## Given information
Macaca hecki: curated Gene Ontology annotations
Source: UniProt-GOA
Evidence codes: ISS sequence or structural similarity

melanin biosynthetic process (biological process, GO:0042438)
- ASIP (Agouti-signaling protein): involved in, ISS

negative regulation of adenylate cyclase-activating G protein-coupled receptor signaling pathway (biological process, GO:0106072)
- ASIP: involved in, ISS

extracellular region (cellular component, GO:0005576)
- ASIP: located in, ISS

mitochondrial inner membrane (cellular component, GO:0005743)
- MT-ND4L (NADH-ubiquinone oxidoreductase chain 4L): located in, ISS

respiratory chain complex I (cellular component, GO:0045271)
- MT-ND4L: part of, ISS

NADH dehydrogenase (ubiquinone) activity (molecular function, GO:0008137)
- MT-ND4L: enables, ISS

receptor antagonist activity (molecular function, GO:0048019)
- ASIP: enables, ISS

type 1 melanocortin receptor binding (molecular function, GO:0070996)
- ASIP: enables, ISS
Organism: Mus musculus
Source: MSigDB 2026.2.Mm, GO biological process

Members (82):
Adamts1, Adipoq, Ager, Agt, Apln, Bmpr1a, Camk2d, Cav1, Cdkn1a, Cdkn1b, Cnn1, Ddit3, Ddr2, Ddx39b, Dnmt1, Drd4, Edn1, Efemp2, Enpp1, Ern1, Fgf2, Fgf9, Fgfr2, Foxj2, Frs2,
Gja1, Gna12, Gna13, Gnai2, Gnai3, Gper1, Grk2, Gstp1, Gstp2, Hmox1, Hpgd, Htr1b, Igf1, Igfbp5, Il10, Jak2, Jun, Kcnn4, Ldlrap1, Map3k5, Map3k7, Mdm2, Mef2c, Mef2d, Mfn2,
Mir504, Mmp2, Mmp9, Myocd, Nox1, Nqo2, Nr4a3, P2ry6, Pak1, Park7, Pdcd4, Pdgfb, Poldip2, Pparg, Ppargc1a, Prkg1, Prnp, Pten, Rgcc, Rgs5, Rhoa, S1pr2, Sod2, Spon2, Src,
Tafa5, Tert, Tgfb3, Timp3, Tnf, Tpm1, Xbp1

Gene set: GOBP_VASCULAR_ASSOCIATED_SMOOTH_MUSCLE_CELL_PROLIFERATION
vascular associated smooth muscle cell proliferation
Exact source: GO:1990874
Organism: Arabidopsis thaliana
Source: Gene Ontology annotations
Aspect: molecular function
Evidence codes: IDA direct assay; IMP mutant phenotype

Genes annotated directly (2):
- IP5PI (inositol polyphosphate 5-phosphatase I): enables, IDA PMID:11402208
- CVP2 (DNAse I-like superfamily protein): enables, IMP PMID:15100402

Further genes annotated to more specific terms (12):
AT2G01900 IP5PII 5PTase12 AT1G71710 5PTASE13 AT5G04980 5PTase14 AT2G37440 BST1 CVL1 FRA3 AT3G63240

GO term: inositol trisphosphate phosphatase activity
Catalysis of the reaction: myo-inositol trisphosphate + H2O = myo-inositol bisphosphate + phosphate.
Identifier: GO:0046030
Synonyms: IP(3) phosphatase activity; IP3 phosphatase activity
Parent terms: is a inositol phosphate phosphatase activity
Child terms with annotated genes: inositol-polyphosphate 5-phosphatase activity (14)
GO term: negative regulation of fatty acid biosynthetic process
Species: Arabidopsis thaliana
Database: Gene Ontology annotations
Description: Any process that stops, prevents, or reduces the frequency, rate or extent of the chemical reactions and pathways resulting in the formation of fatty acids.
Identifier: GO:0045717
Synonyms: down regulation of fatty acid biosynthetic process; down-regulation of fatty acid biosynthetic process; downregulation of fatty acid biosynthetic process; negative regulation of fatty acid anabolism; negative regulation of fatty acid biosynthesis; negative regulation of fatty acid formation
Parent terms: is a regulation of fatty acid biosynthetic process; is a negative regulation of fatty acid metabolic process; is a negative regulation of lipid biosynthetic process
Regulates: negatively regulates fatty acid biosynthetic process
Aspect: biological process
Evidence codes: IBA biological aspect of ancestor; IMP mutant phenotype

Genes annotated directly (4):
- ASG2 (transducin family protein / WD-40 repeat family protein): acts upstream of or within, IMP PMID:28663238 | involved in, IBA
- AT3G04590 (AT hook motif DNA-binding family protein): involved in, IMP PMID:41779129
- AT3G56130 (biotin/lipoyl attachment domain-containing protein): acts upstream of or within, IMP PMID:27559025
- SOB3 (Putative AT-hook DNA-binding family protein): involved in, IMP PMID:41779129
AMY2B OR2M4 CARD8 TIMM50 DPAGT1 TMEM225 TIMM10B CAV3 HSBP1 TRIM72 RNF4 KIAA0319 TRAP1 NMD3 ESRP2 JMJD8 UNC93A SPINK7 HHEX GFM1 HNRNPK YTHDF1 COL22A1 ASPM RNF19A
MRS2 SNAPC3 TSACC TMED4 MRNIP PAXX PVALB FST FLT3 H3-4 WDR83OS COMMD1 NOTO H1-3 FNIP1 COX7A1 SRSF11 ABCB8 TET1 CRTAM CTSL PRKAA1 LETMD1 RAET1E PCCA
SPX HEATR9 CCDC32 LRFN4 UCP3 ARGFX FOXP4 RSBN1L QRFPR H1-1 EIF3K CRELD2 DPPA2 ETFB DAPK2 AKR1C4 RPL26 PLAAT5 SLC8A1 PURG INTS8 PLPP1 CMTM6 FAU FAM124A
CCDC159 BET1L MICAL3 LOC400499 BMPER SORT1 CAV2 YKT6 TAF9B MSX2 ARL11 GGN HLA-C TPT1 KLHL36 RPL3 BRCA2 RPL37A ARFIP2 LCN12 HOXA4 PARK7 TP53TG3F PDK4 GPR137C
CCDC92 LARP6 ACBD6 SUPT7L NEUROG2 DNM1L CREG1 PLAAT2 ALLC GPR82 COX6C ANXA7 KIAA2012 MANBAL GIT2 THSD7B LGI1 VCP ADAD1 ZNF254 NPY4R2 SEMA3D TMEM144 GZMM SGPP2
LIPK SCPEP1 ARHGAP12 VEZT B9D1 NXF1 VIM TMEM98 SGO1 GAL3ST4 ACSF2 PVRIG CDIPT RHBDL1 PEX19 SEC62 DPYSL4 UBR5 TFCP2L1 PIWIL3 INPP5J APLP2 FXYD4 TIPRL SCOC
DEFA3 NHSL3 PARVA SLCO3A1 RALGPS1 CYSTM1 NDUFB10 FKBP5 DNAH10 GARIN6 SLC27A3 FOXS1 COL19A1 RYR3 KRT40 KANK4 ATP5PB HNF4G PPP3R2 TKT CALHM6 CD59 HAL ATP5PF TNFSF18
GTF2H2 ARL6IP4 CHGA RPS27 MYF5 SGTA RHOBTB2 SLITRK6 SRSF9 HCRT FSIP2 VDAC2 SLC4A9 RPL35A CCDC160 DUSP4 TMEM244 ENO1 COX4I1 SLC35F4 POTEM VPS26C SRGN ARRDC4 WFDC8
IRX6 EMB MAP7D2 UGP2 VPS35 LRRC47 SUOX ADAM29 SCNN1D IFT52 DERL1 HNRNPC SERF1A HDAC11 SERINC2 KRT37 CKAP4 COL4A3 DEFB121 GLT8D2 CBY1 SPATA13 EN1 DBNL FBXO25
C1QL2 PRMT8 WNT2 TIGD3 COPS7B LOC100288966 EIF1 HACD3 URI1 PTPRG SCGB2A2 MRPL34 NEMF BDKRB1 PEBP1 CRYBG3 DAD1 RPL14 TMEM38B AIMP2 VWA2 ZNF528 CABP7 SH2B1 ATP7B
MDH2 SLC26A7 LRRC75B ZCCHC17 CSF2RB NIPBL PRDX2 BLM SUN2 GSG1L TM4SF18 PDSS2 DAPK3 CCDC9B HMGN5 ERMP1 ZNF454 RORC CD63 FGF5 AGPAT1 ZYX ESD TRA2B CYP4Z1
SLC6A5 PDZRN4 PHKG2 ALDH3B2 AUP1 RNLS COX6B1 MAP4K4 GSR H2AJ RFPL4A KCNJ16 TRO SWI5 UGGT1 ZFP62 KIAA1217 EYA2 PPEF1 PSMB9 COXFA4 SMAD9 KCNJ6 RAB23 PLIN1
GTF3C6 BRD2 DDB1 CRABP1 PCIF1 DEK GSTO1 NME2 MRPL23 ATP5MK PRLHR TMIGD1 ITPRID1 GANAB STX18 CCDC88B PLP1 LCT ADGRL4 ABHD17A PABPC1L ZNF185 GSC2 PPP1R8 HIGD2A
TCEA3 TMEM69 FAM174B PGAM4 TMEM135 CAMTA2 SCN1A PCYT1A CNTF H2AC20 CASTOR2 SAXO1 AFAP1L2 SLC33A1 DGKI GTF2I ZNF740 ZCRB1 OR10A5 KRTCAP2 STX7 PCDHB1 PADI2 USF2 KHDC3L
ZNF493 PEX13 LAMTOR1 NARS1 OSTC EPC1 VEGFD KRT7 AVPR2 SUMO1 ITGAV SAMD12 ATP6V1C1 POTEB3 PRP4K ZNF146 MGAT5B MOV10 ALYREF DHRS7B NKX3-2 ENTHD1 TPCN1 CADPS GTF3A
PSMB6 DEPDC7 BDH1 TFDP2 STAMBPL1 FBXO38 BMP8A RPS27L TMEM212 TCTN1 COA6 C1QL3 TMEM54 ZNF558 PRKAB1 MYOM3 CNBP GTPBP2 EIF4E3 ZNF638 TOR1A KRT16 IFT88 FBXL13 GLTP
MYH13 FOXD3 PARD6A ADGRG3 AFF2 ENHO DDIT4 ROPN1B CCDC27 IL1A CD300A EFCAB11 KIF23 SLC16A2 DHRS7 NDUFC1 FGFBP2 RPL37 TREM1 CALM2 MORN2 MARCHF10 OTUB1 CPQ KCNE5
EPS8L2 SCARB2 ANKRD33B PABIR2 NPY5R RNF17 PTPRJ TSC22D1 CISD2 GABRA2 CCDC141 BMP2 OR2AK2 EPM2AIP1 C1QTNF2 DAZAP2 ZDHHC20 IFITM2 VOPP1 RALGAPA2 SCTR ZNF474 CST9 LRRC31 COX7A2L
SH2D4B NTMT1 S100A13 CALR PPIE PLD4 SYT6 IZUMO3 MSRB3 PNKP MBD5 BPIFB6 MTA3 TAPT1 SLC25A38 PHEX LAYN TSPAN5 SF3B5 WDR82 MRAP DEAF1 EIF4H KIF14 ANKRD34C
APH1A AMZ1 ADIG OR4K1 ATP2A1 RTP5 EIF3CL COL20A1 MRFAP1 CSNK2B KCTD2 CDK16 SLC30A2 NFE2L2 YME1L1 MATK AURKC MRPL43 ANKRD13A GLI2 ANHX PLK2 ALG13 FBXL2 PPP2R1A
CMC1 TRPM1 ADGRF4 ADGRE3 SYCP2L SLC66A3 ODAD1 FAM120AOS RPN1 VPS29 FBXO22 CRLS1 ARSD GPR137B CLASP2 RPL31 SRP14 ACSS3 DQX1 PCYT1B CCL28 BLOC1S2 EME1 RGL2 CCDC184
NPIPA8 PSTPIP2 SIGLEC8 AXDND1 LANCL3 WDR45 HLA-A DNALI1 ETV1 AGMO BARHL1 MC5R POT1 TBC1D15 USP44 CYP2W1 ADGRG5 ZFAND5 NR2C1 SET TMEM156 STARD3 LRRC52 TMPRSS11B KRTAP24-1
SYT5 CNTN6 IFI35 CT83 MCRIP1 LAMTOR5 EEF1D MGMT SRBD1 CHCHD2 NUMB CDC42EP3 H2AC11 IAH1 KRT4 OR8U3 EPHX3 FYTTD1 SARAF PRAME YPEL4 SMARCAD1 WDR46 MCF2 EIF4EBP3
KCNG1 H2AC21 MARK2 MPC2 APOBEC3A_B CADM2 LRRC73 TCEAL4 HHATL BACE2 BARHL2 HSPA5 FAM50A PRLR ETV5 SMIM20 RAN LHX6 CACNA2D1 ANP32B HDGF P4HTM ELP2 NDUFS5 GARIN5B
KSR1 RNF214 POTEC AGRP RAB4B POTEG AP3M1 USP3 PPT1 NODAL AHCY PCBP1 AIM2 CCND3 NHLH1 YBX1 DISP3 NLRP13 PSPC1 MACROH2A1 DRD1 SPEF1 BMPR2 RSRC1 RBMX
WNT7B NAXE VPS13D CITED4 TTLL3 COX6A1 TAF1C SPINT2 OTOP3 PDE8B MCHR1 SNX32 ALOXE3 ISOC2 CALML5 SYNPO2L APH1B BEND7 OTUD7A CHMP2A NHERF2 ASPDH CALCB CIAO2B MCCD1
TTC9C MRPL52 ZNF541 ITM2C ANXA8L1 PMFBP1 NADK2 SELENOH EIF4A2 EDN3 AKT2 ZNF397 NAALAD2 HAO2 TNFRSF1A S100Z CD9 ZNF80 TLE5 ATP5F1A TAGLN2 CHRNA10 CELF1 TRIM67 TRPM5
LENEP ADGRG4 B3GNT9 TMEM26 SLC17A2 RAI2 ARF4 TERB2 UTS2B LRP11 RNF20 PCSK6 CRTC3 CLN3 FCGBP CENPI EFCAB12 RPS19 N4BP3 GJA4 NOX4 KLF13 TLR9 SENP7 CLCC1
NPY2R PHC3 SRPX2 APEX1 CFHR5 TP53I13 ACTR10 CDC42BPB RTP3 TTBK1 SYPL1 HECW1 TOM1L2 JAGN1 SUPT20H PSME3 LRIT3 POLE4 KLHL6 INSC CERT1 DLX2 EXTL1 CLPSL2 MUC15
CPSF1 BEGAIN PRH2 SRRM2 POLR2F FAM133A HSDL1 GTF3C5 PHF2 OR51T1 CPSF4L UBE2W RPS7 KLHL27 WT1 CLDN12 SPRR1B TMEM14B IMPDH2 CAVIN1 ZSWIM9 PREB ATP11A CORO6 DEDD
SMUG1 SLBP HES3 GSTK1 RIMKLB TBC1D13 ZMAT4 MED25 TCF25 EPAS1 CWC22 PRG2 BEX3 NUDT14 MSL2 RPL10L INSRR RRAGB HNRNPLL NKX2-1 COQ10B PEAK3 NAA35 DENND3 SDSL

## Problem to work on
Of the lines above, output exactly those from the line bearing "Database: Gene Ontology annotations" through the line bearing "- SOB3 (Putative", inclusive.

## Output for this exercise
Database: Gene Ontology annotations
Description: Any process that stops, prevents, or reduces the frequency, rate or extent of the chemical reactions and pathways resulting in the formation of fatty acids.
Identifier: GO:0045717
Synonyms: down regulation of fatty acid biosynthetic process; down-regulation of fatty acid biosynthetic process; downregulation of fatty acid biosynthetic process; negative regulation of fatty acid anabolism; negative regulation of fatty acid biosynthesis; negative regulation of fatty acid formation
Parent terms: is a regulation of fatty acid biosynthetic process; is a negative regulation of fatty acid metabolic process; is a negative regulation of lipid biosynthetic process
Regulates: negatively regulates fatty acid biosynthetic process
Aspect: biological process
Evidence codes: IBA biological aspect of ancestor; IMP mutant phenotype

Genes annotated directly (4):
- ASG2 (transducin family protein / WD-40 repeat family protein): acts upstream of or within, IMP PMID:28663238 | involved in, IBA
- AT3G04590 (AT hook motif DNA-binding family protein): involved in, IMP PMID:41779129
- AT3G56130 (biotin/lipoyl attachment domain-containing protein): acts upstream of or within, IMP PMID:27559025
- SOB3 (Putative AT-hook DNA-binding family protein): involved in, IMP PMID:41779129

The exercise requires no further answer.